Source: Rummagene, which extracts columns of genes from supplementary tables. Genes are given as human symbols even where the study used another organism, and not in the table's order.

Genes (159): AASDHPPT ABI1 AGAP6 AGBL4 AHCTF1 ALDH1A1 ALDOA ANAPC5 ANGEL2 ANKHD1 ANKRD17 ANKRD36B AP1S3 ARF4 ARL1 ARL17A ARL17B ASCL2 ATP6V1A ATP6V1G2 ATRX ATXN7 BCLAF1 BOD1L1 C1QBP CALM1 CALU CANX CASK CD44 CD55 CD9 CDH1 CP CSNK1A1 CTSC DAPK3 DDX39B DDX42 DDX5 DEGS1 DNAJC10 DNAJC7 DPP4 DPP8 ELOC ERBB3 ESYT2 EZR FAM133B FBXO9 FEM1B FKBP11 FOLH1 FOXP1 GALNT7 GLG1 GMDS GOLGA8A GOLGA8B GPCPD1 GUCY1A2 HECTD1 HEXB HLA-DQA1 HNRNPA2B1 HNRNPC HNRNPD HNRNPDL HNRNPM HSD17B4 HSP90AA1 HSP90B1 HSPA5 HSPA9 IFI16 IQGAP1 ITGA6 ITGB1 ITPKB KPNA1 KRR1 LARS1 LIM2 LRRFIP1 MCM3AP MIA3 MPHOSPH6 MTUS1 MUC3A N4BP2L2 NAA15 NEMF NF2 NKTR NTRK3 NUMB ODR4 OGA PAPOLA PAXBP1 PDE4D PDE8A PDIA3 PDLIM5 PEX3 PIK3C2A PILRB PLA2R1 PPIG PPP4R3A PSMA1 PSMA3 PTMS PTP4A1 RAB1A RAB27B RBBP6 RBM25 RBM39 RPL18A RPN2 RSRP1 SAR1B SEC23B SELENOT SFPQ SLC30A5 SLC5A1 SMARCA2 SON SORBS2 SRPRA SRSF11 SSR1 STAM2 SYNCRIP TBC1D30 TECPR1 TFAP2A TM9SF2 TOX4 TPM4 TTC3 UBXN4 USO1 WASHC4 WDR1 YLPM1 YWHAB ZBTB44 ZCCHC2 ZNF12 ZNF207 ZNF414 ZNF638 ZNF644 ZNF75A ZRANB2
Column: Table_1.docx-0-Gene_symbol
Caption: up-regulated and 153 down-regulated genes in the TED lacrimal glands ( Figure 1B , **Table S1**)  Click here for additional data file

Genes (13): CANX DDX5 DNAJC10 HNRNPA2B1 HNRNPC HNRNPD HNRNPM HSP90AA1 HSP90B1 HSPA5 HSPA9 RBM25 SRSF11
Column: fendo-11-571151.nxml--Gene_symbol
Caption: HNRNPC, CANX, HSPA5, HSP90B1, SRSF11, DDX5, RBM25, HNRNPA2B1, and HSPA9 ( Figure 3C , **Table 1**)  The hub genes associated with lacrimal gland enlargement in Graves’ ophthalmopathyFalse discoveryrate (FDR)CANXHSPA9RBM25HNRNPCDNAJC10DDX5HNRNPMHNRNPDHSP90AA1HSP90B1HSPA5HNRNPA2B1SRSF11

Paper: PMC7888479
Genes (48): PPP6R1, RSPH14, RSPO3, RSRC1, RSRC2, RTKN2, RTN1, RTP3, RTTN, RUFY2, RUNX1, RUSC2, RWDD4, RXRA, RYBP, RYR1, S100A10, S100A14, S100A4, S100A5, S100A6, S100A8, S100A9, S100B, S100PBP, S100Z, S1PR1, SAA1, SAA2, SAA4, SAFB2, SALL1, SALL2, SALL4, SAMD12, SAMD13, SAMD15, SAMD4A, SAMD5, SAMD8, SAMD9, SAMD9L, SAMM50, SAR1A, SARS2, SART3, SAT1, SAT2
Column: 170289.f1.pdf-228-RSPO2; 170289.f1.pdf-229-RSPO2

Genes (49): SBDS, SBF1, SBF2, SBNO2, SCAF1, SCAMP1, SCAMP2, SCAMP5, SCAND1, SCAPER, SCARA3, SCARB2, SCCPDH, SCD5, SCG3, SCG5, SCGB2A1, SCHIP1, SCLY, SCML1, SCML4, SCN3A, SCN3B, SCN7A, SCN8A, SCNN1A, SCRN2, SCRN3, SCUBE2, SDC1, SDC2, SDC4, SDF4, SDK1, SDR16C5, SEC11A, SEC13, SEC14L1, SEC14L4, SEC16A, SEC16B, SEC22B, SEC22C, SEC23B, SEC24D, SEC31A, SEC31B, SEC61A2, SEC61B
Column: 170289.f1.pdf-230-SATB2; 170289.f1.pdf-231-SATB2

Genes (48): MSRB1, SECISBP2, SECTM1, SEL1L, SEL1L2, SEL1L3, SELE, SELENOF, SELENOK, SELENOM, SELENON, SELENOS, SELENOW, SELL, SELP, SELPLG, SEMA3C, SEMA3D, SEMA3E, SEMA4A, SEMA4B, SEMA4F, SEMA5A, SEMA7A, SEMG1, SENP6, SEPSECS, SEPTIN10, SEPTIN11, SEPTIN3, SEPTIN4, SEPTIN6, SEPTIN7, SEPTIN9, SERF1A, SERF2, SERINC2, SERINC3, SERINC5, SERPINA1, SERPINA3, SERPINA4, SERPINA5, SERPINA6, SERPINB2, SERPINC1, SERPINE1, SERPINE2
Column: 170289.f1.pdf-230-SEC62; 170289.f1.pdf-231-SEC62

Paper: PMC4060771 (part 2 of 9)
Paper: PMC12310040
Gene lists read by software from the paper's tables and supplementary files (Rummagene). Names were converted to human gene symbols, whatever the organism studied; row order is not kept.

Column: pone.0329226.s002.pdf-0-TF
Genes (30): CREB3L1 ATF7 ATF1 CREM CEBPG BMAL1 CREB3 ATF3 BATF BACH1 CTCF CEBPA CEBPD E2F8 BCL6B BHLHE40 E2F6 BCL6 BHLHA15 ATF4 EBF1 E2F5 EGR1 CUX1 DDIT3 ATF2 CLOCK CEBPB CTCFL CREB1

Column: pone.0329226.s002.pdf-1-ELF1
Genes (31): ESR1 ETV6 FOXK1 FOXQ1 FOXP2 GATA3 ETV1 FOSL1 FOXP1 FOXA2 GABPA ETS1 ELF3 ELF4 ELF2 FOS FOXA1 FOXO1 ELK1 FOSL2 FOXK2 ESRRA FOXF2 GATA4 FOXJ3 ETV4 ETV5 ELK4 FOXA3 GATA2 GATA1

Column: pone.0329226.s002.pdf-2-GFI1
Genes (31): GZF1 HLF GMEB1 KLF13 JUNB HNF4G KLF12 HIC2 HSF2 HIC1 IKZF2 HOXD13 IRF1 GFI1B KLF10 GLIS1 HINFP KLF1 KLF9 IKZF1 HNF4A KLF4 JUND HNF1B GTF2I HNF1A JUN KLF8 IRF2 LEF1 HMBOX1

Column: pone.0329226.s002.pdf-3-MAFF
Genes (31): NFYB MEF2D NFIB MEIS1 NR3C1 MAFG NR2C1 NFIC MEF2A MZF1 NFYA MAZ MYC NR2F2 NR2C2 MXI1 MAFK NFIA NR2F1 MITF NR5A2 MLX NR5A1 NR2F6 NFATC1 MNT NFIX MAX MEIS2 NFYC NFIL3

Column: pone.0329226.s002.pdf-4-NRF1
Genes (31): RBPJ OVOL1 RUNX1 RBAK SCRT1 PRDM4 SMAD1 PRDM15 POU5F1 PATZ1 PBX3 SOX6 RELA ONECUT2 PKNOX1 SOX5 RUNX3 RXRA RARA RFX3 OTX2 RFX1 SOX13 POU2F2 ONECUT1 RFX5 PRDM1 SCRT2 PAX5 REST RXRB

Column: pone.0329226.s002.pdf-5-SP1
Genes (31): TCF12 THRA SP4 TCF7 TP53 TBX3 TEAD4 USF1 SP2 SP5 TBX21 THRB TEF TFDP1 STAT1 TFE3 TEAD1 TEAD3 TFCP2 SPDEF TBP VEZF1 TGIF2 TAL1 STAT3 USF2 SP3 SPI1 TFAP4 TFDP2 TCF7L2

Column: pone.0329226.s002.pdf-6-YY1
Genes (31): ZNF10 ZIC2 ZFP90 ZNF18 ZEB1 ZFP14 ZBTB11 ZBTB48 ZBTB26 ZKSCAN3 ZNF146 ZNF24 YY2 ZNF140 ZNF134 ZNF189 ZNF121 ZFX ZNF25 ZNF197 ZBTB44 ZFP1 ZBTB33 ZNF148 ZNF157 ZNF232 ZKSCAN1 ZKSCAN5 ZBTB42 ZNF124 ZEB2

Column: pone.0329226.s002.pdf-7-ZNF26
Genes (31): ZNF589 ZNF445 ZNF524 ZNF384 ZNF561 ZNF483 ZNF329 ZNF431 ZNF652 ZNF490 ZNF574 ZNF274 ZNF660 ZNF263 ZNF430 ZNF562 ZNF354B ZNF460 ZNF264 ZNF281 ZNF707 ZNF692 ZNF337 ZNF449 ZNF444 ZNF33B ZNF341 ZNF549 ZNF398 ZNF436 ZNF680

Column: pone.0329226.s002.pdf-8-ZNF740
Genes (31): ATOH8 CHAMP1 ZSCAN4 BCL11A CDC5L SIX4 DACH1 ZNF777 DLX6 ZNF75A SRF ZSCAN22 AHDC1 ATF6 WT1 SIX1 ATF5 BCL11B ZNF790 ZNF792 AR ARNT ZBTB14 ADNP NFE2L1 CREB5 ZNF766 ZNF764 ZNF761 ZSCAN29 NFE2L2

Column: pone.0329226.s002.pdf-9-DMBX1
Genes (31): IKZF3 HIVEP1 E2F3 EMX1 EEA1 EGR2 IRF4 HOXB13 HOXA10 HHEX HOXB5 HMGA2 HOMEZ GATAD2A FOXP4 ERF FOXM1 HOXA5 DZIP1 DMTF1 HMG20A GMEB2 HOXD1 HEYL FEZF1 DRAP1 E4F1 E2F4 ERG FOXS1 E2F1

Column: pone.0329226.s002.pdf-10-IRF9
Genes (31): PRDM10 MXD1 KLF11 KLF16 NFATC3 PBX2 MYBL2 NANOG NR4A1 RELB PPARG MXD4 PBX1 NEUROD1 KLF17 MYNN MXD3 OSR2 PITX1 NKX3-1 KAT7 MEF2B LCORL NCOA3 RREB1 MGA LCOR NFXL1 MIXL1 KLF6 NFE2

Column: pone.0329226.s002.pdf-11-SALL1
Genes (31): SATB2 ZBTB21 THAP9 SNAPC4 ZBTB24 ZBTB34 ZBTB2 TBX18 ZBTB40 ZBTB17 ZBED5 TCF3 THAP1 TEAD2 SKI TRERF1 THAP12 SIX5 TCFL5 SMAD3 SETDB1 ZBED4 ZBTB20 ZBTB10 SP140L SHOX2 SMAD5 ZBTB3 STAT5A TSHZ1 YBX1

Column: pone.0329226.s002.pdf-12-ZBTB43
Genes (31): ZNF20 ZNF101 ZFY ZNF160 ZNF184 ZNF239 ZNF175 ZFP64 ZNF165 ZGPAT ZBTB49 ZNF142 ZBTB6 ZBTB5 ZNF217 ZFP91 ZFP37 ZNF143 ZFP69B ZNF138 ZBTB9 ZFP3 ZNF205 ZBTB7A ZBTB8A ZKSCAN8 ZNF133 ZHX1 ZNF215 ZBTB7B ZNF23

Column: pone.0329226.s002.pdf-13-ZNF250
Genes (31): ZNF319 ZNF324 ZNF362 ZNF354C ZNF426 ZNF577 ZNF513 ZNF366 ZNF394 ZNF331 ZNF397 ZNF423 ZNF41 ZNF576 ZNF302 ZNF503 ZNF3 ZNF518A ZNF512 ZNF407 ZNF408 ZNF34 ZNF318 ZNF316 ZNF580 ZNF257 ZNF558 ZNF48 ZNF511 ZNF311 ZNF579

Column: pone.0329226.s002.pdf-14-ZNF583
Genes (30): ZNF697 ZNF668 ZNF770 ZNF677 ZNF646 ZNF596 ZNF600 ZNF746 ZNF672 ZNF592 ZNF710 ZNF654 ZNF585B ZNF644 ZNF7 ZNF624 ZNF664 ZNF584 ZNF79 ZNF607 ZNF671 ZNF775 ZNF691 ZNF639 ZNF610 ZNF816 ZNF772 ZNF629 ZNF784 ZNF76

Column: pone.0329226.s002.pdf-15-ZNF83
Genes (30): ZNF184 NFE2L1 SP4 ZSCAN12 ZNF12 ZBTB43 ZSCAN20 ZSCAN5C ZBTB1 USF2 MYPOP ATF3 E2F1 ZNF865 ZNF317 NRF1 ZFAT ZNF121 ZNF2 ZSCAN9 ZXDB ZNF850 ZSCAN30 ZNF281 ZSCAN21 ZNF219 ZNF564 ZKSCAN8 ZSCAN25 ZSCAN16

Column: pone.0329226.s002.pdf-29-Unnamed_0
Genes (5): FOXM1 FOXK1 FOXJ3 FOXC1 FOXF2

Column: pone.0329226.s002.pdf-30-Unnamed_0
Genes (5): FOXO1 FOXP4 FOXM1 FOXP1 FOXP2

Column: pone.0329226.s002.pdf-88-ELF1_ETV6_JUNB_CEBPB_ELK4_KLF17_ZNF444_ELK1
Genes (8): ZGPAT AHDC1 ZNF423 NFYB FOXA1 RFX1 BNC2 ESR1

Column: pone.0329226.s002.pdf-88-MAZ_IKZF3
Genes (8): BNC2 SP1 ZGPAT GATA2 FOXA1 RFX1 NFYB JUNB

Column: pone.0329226.s002.pdf-89-IKZF2
Genes (26): PATZ1 USF1 MAFF ZNF263 CEBPG ETV5 TCF7L2 TEAD3 ATF2 CTCFL GATA2 ZGPAT ZBTB7A REST ZIC2 CEBPA GLIS1 FOXA3 RXRB SOX13 NFE2 RUNX3 SP1 NR3C1 NR2F1 RFX1

Column: pone.0329226.s002.pdf-90-PKNOX1
Genes (31): MYC ZBTB8A SOX6 MAFG THRA NRF1 FOXP1 ZNF143 EGR2 GATAD2A NFE2L2 PRDM10 ZNF398 SOX5 SCRT2 MEF2A SP2 FOXO1 SP5 ETV6 KLF1 CREB1 IKZF3 E2F6 VEZF1 HNF4G ELF3 BATF ATF7 NFIA RARA

Column: pone.0329226.s002.pdf-91-ZNF644
Genes (31): HOMEZ RBPJ ZNF331 GATA1 BCL6 OSR2 RELA FOXK1 ESRRA SALL1 BACH1 SP3 TCF3 IRF2 ESR1 WT1 ETV4 CEBPD CREM USF2 PPARG EBF1 ZNF148 ZFX MIXL1 ZSCAN30 RREB1 NFIL3 SRF IRF4 BHLHE40

Column: pone.0329226.s002.pdf-92-MEIS2
Genes (31): NFYB NR2C2 FOXK2 POU2F2 KLF17 RELB FEZF1 MNT ERF TFDP1 MXI1 ZNF366 NFIB TCF7 ZNF384 ONECUT1 ZNF281 ZNF217 ETV1 ZNF24 ZBTB20 ZNF770 KLF9 RFX5 PAX5 ATF4 TBX21 THRB TFE3 STAT1 FOXP4

Column: pone.0329226.s002.pdf-93-ZNF48
Genes (31): MYBL2 NANOG ZEB2 SMAD5 ZXDB ZNF444 KLF10 HNF1A HLF KLF8 RFX3 NFYC ZNF692 HIC2 ZNF600 ELF4 ZNF362 HIC1 NFATC3 E2F4 NR2C1 ETS1 ZNF652 ATF1 ZNF189 ZBTB17 ZNF205 ZSCAN9 TFDP2 MEF2D HMG20A

Column: pone.0329226.s002.pdf-94-ZEB1
Genes (31): SIX1 E2F5 ZNF511 ZNF740 ZBTB26 LCOR PITX1 FOXM1 ZNF449 PRDM4 ZFP64 ZNF341 PBX3 KLF11 FOXP2 IRF1 ZBTB48 ZFP69B ZNF18 NFYA SIX4 KLF6 AHDC1 DRAP1 ZSCAN25 ZNF394 ZSCAN4 DLX6 TAL1 ZFY ZNF423

Column: pone.0329226.s002.pdf-95-MXD4
Genes (31): CUX1 NEUROD1 BCL6B NFE2L1 MLX NCOA3 ZNF792 TBP TEAD1 ZFP37 MGA NR5A1 ZBTB2 LEF1 MZF1 HHEX ZNF664 MEF2B SCRT1 ZNF865 MXD3 ZKSCAN8 GMEB1 ZFP91 ZBTB21 ZNF746 ZBTB10 SP4 NR5A2 ZNF596 GATA4

Column: pone.0329226.s002.pdf-96-PRDM1
Genes (19): HNF1B GFI1 PBX2 ONECUT2 KLF4 NFATC1 PBX1 ZNF121 BMAL1 ZNF574 HIVEP1 ZBTB6 ZNF76 E2F8 ELK4 POU5F1 MYNN SIX5 ELK1

Column: pone.0329226.s002.pdf-97-FOXF2
Genes (31): ZNF710 ZSCAN5C ZNF124 ZBTB14 ZNF660 THAP9 ZNF691 ATF6 HMBOX1 STAT5A ZNF512 ZKSCAN1 E4F1 NR4A1 ZNF7 ZBTB42 HINFP ZNF513 SP140L ZNF580 ZFP1 MITF SPDEF GFI1B ZNF524 CREB3L1 ZNF316 PRDM15 FOXJ3 ZNF629 ZNF3

Column: pone.0329226.s002.pdf-98-TGIF2
Genes (31): ZNF784 SMAD1 GZF1 YY2 E2F1 ZNF142 ZSCAN29 MXD1 ARNT IRF9 ZKSCAN5 ZSCAN22 OVOL1 ZNF577 ZNF610 HMGA2 KLF13 SETDB1 HOXA5 MEIS1 RUNX1 TFCP2 ZNF175 ZNF646 TEF ZNF558 DDIT3 HOXD13 ZBTB40 ZBTB33 ZSCAN16

Column: pone.0329226.s002.pdf-99-GTF2I
Genes (31): TBX3 NFIX ZNF639 ZNF83 BCL11A RBAK ZNF239 ZNF777 ZNF549 ZNF329 ZBTB7B ZNF483 FOXQ1 ZNF34 ZNF503 ZNF680 DACH1 HSF2 ZBTB49 ZNF764 GMEB2 ZNF677 DMBX1 ZBTB11 ZNF607 ZNF576 ZNF430 CDC5L ADNP ZNF584 ZFP3

Column: pone.0329226.s002.pdf-100-ZSCAN12
Genes (30): ATF5 THAP1 ZNF436 HOXA10 ZNF146 SHOX2 ZNF583 ZBTB43 ZNF257 ZBTB9 ZBTB3 NKX3-1 ZNF12 ZNF431 ZNF772 OTX2 ZNF585B ZNF775 CREB3 ZNF79 ZNF589 ZNF761 HOXD1 TBX18 ZBTB24 ZNF133 ZNF138 ZNF460 TEAD2 ZNF215

Column: pone.0329226.s002.pdf-101-ATOH8
Genes (31): ZNF33B SNAPC4 ZBTB34 ZNF445 ZNF250 TP53 ZNF668 ZNF23 E2F3 ZNF816 SATB2 ZNF160 HOXB5 TSHZ1 ZFP14 ZNF134 ZNF397 EEA1 CREB5 ZNF337 ZNF319 ZNF75A ZNF790 ZNF41 TCFL5 ZNF184 SMAD3 HOXB13 FOXS1 ZNF140 ZNF165

Column: pone.0329226.s002.pdf-102-KLF12
Genes (22): THAP12 ZNF232 ELF2 ZNF318 BHLHA15 ZNF324 ZNF490 ZNF20 ZNF274 ZNF707 ZBTB5 DMTF1 ZNF25 ZKSCAN3 ZHX1 ZNF26 ZNF624 ZNF562 ZSCAN20 YBX1 ZNF302 EMX1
*****
#### Your goal
When a line in the material above includes the word "NFYC", copy that line.

#### Exercise result
Genes (31): NFYB MEF2D NFIB MEIS1 NR3C1 MAFG NR2C1 NFIC MEF2A MZF1 NFYA MAZ MYC NR2F2 NR2C2 MXI1 MAFK NFIA NR2F1 MITF NR5A2 MLX NR5A1 NR2F6 NFATC1 MNT NFIX MAX MEIS2 NFYC NFIL3
Genes (31): MYBL2 NANOG ZEB2 SMAD5 ZXDB ZNF444 KLF10 HNF1A HLF KLF8 RFX3 NFYC ZNF692 HIC2 ZNF600 ELF4 ZNF362 HIC1 NFATC3 E2F4 NR2C1 ETS1 ZNF652 ATF1 ZNF189 ZBTB17 ZNF205 ZSCAN9 TFDP2 MEF2D HMG20A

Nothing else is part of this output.